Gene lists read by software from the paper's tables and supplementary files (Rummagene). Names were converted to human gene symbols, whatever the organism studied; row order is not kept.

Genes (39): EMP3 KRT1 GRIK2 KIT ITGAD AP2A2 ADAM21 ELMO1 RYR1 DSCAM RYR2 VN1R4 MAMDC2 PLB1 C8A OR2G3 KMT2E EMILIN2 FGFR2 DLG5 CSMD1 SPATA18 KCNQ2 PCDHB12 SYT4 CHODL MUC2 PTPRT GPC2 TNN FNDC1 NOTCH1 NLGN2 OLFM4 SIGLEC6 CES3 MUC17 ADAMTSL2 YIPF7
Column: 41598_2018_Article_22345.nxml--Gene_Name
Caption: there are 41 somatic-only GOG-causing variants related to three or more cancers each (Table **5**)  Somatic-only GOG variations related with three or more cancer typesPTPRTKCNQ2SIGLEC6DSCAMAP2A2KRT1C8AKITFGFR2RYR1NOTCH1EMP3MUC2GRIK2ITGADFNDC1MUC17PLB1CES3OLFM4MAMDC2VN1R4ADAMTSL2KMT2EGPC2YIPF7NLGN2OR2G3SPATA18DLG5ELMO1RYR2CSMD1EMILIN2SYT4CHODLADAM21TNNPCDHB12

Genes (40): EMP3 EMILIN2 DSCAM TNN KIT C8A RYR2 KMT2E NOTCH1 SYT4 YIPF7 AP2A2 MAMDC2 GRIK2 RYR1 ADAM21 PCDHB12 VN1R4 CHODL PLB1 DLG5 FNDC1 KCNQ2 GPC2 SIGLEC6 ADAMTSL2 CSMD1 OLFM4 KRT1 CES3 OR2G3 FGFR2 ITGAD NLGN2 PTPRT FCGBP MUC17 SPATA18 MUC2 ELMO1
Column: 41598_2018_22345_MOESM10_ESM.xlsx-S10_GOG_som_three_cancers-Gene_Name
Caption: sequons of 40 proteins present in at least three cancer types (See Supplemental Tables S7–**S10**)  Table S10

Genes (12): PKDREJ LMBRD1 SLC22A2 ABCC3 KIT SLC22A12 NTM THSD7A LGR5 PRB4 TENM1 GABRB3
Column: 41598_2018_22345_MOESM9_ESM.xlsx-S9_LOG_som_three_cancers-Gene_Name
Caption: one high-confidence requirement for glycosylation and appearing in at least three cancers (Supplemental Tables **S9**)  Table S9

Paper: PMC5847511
____________________
The lines holding the string "Column" in the listing above are what you should copy out.

Column: 41598_2018_Article_22345.nxml--Gene_Name
Column: 41598_2018_22345_MOESM10_ESM.xlsx-S10_GOG_som_three_cancers-Gene_Name
Column: 41598_2018_22345_MOESM9_ESM.xlsx-S9_LOG_som_three_cancers-Gene_Name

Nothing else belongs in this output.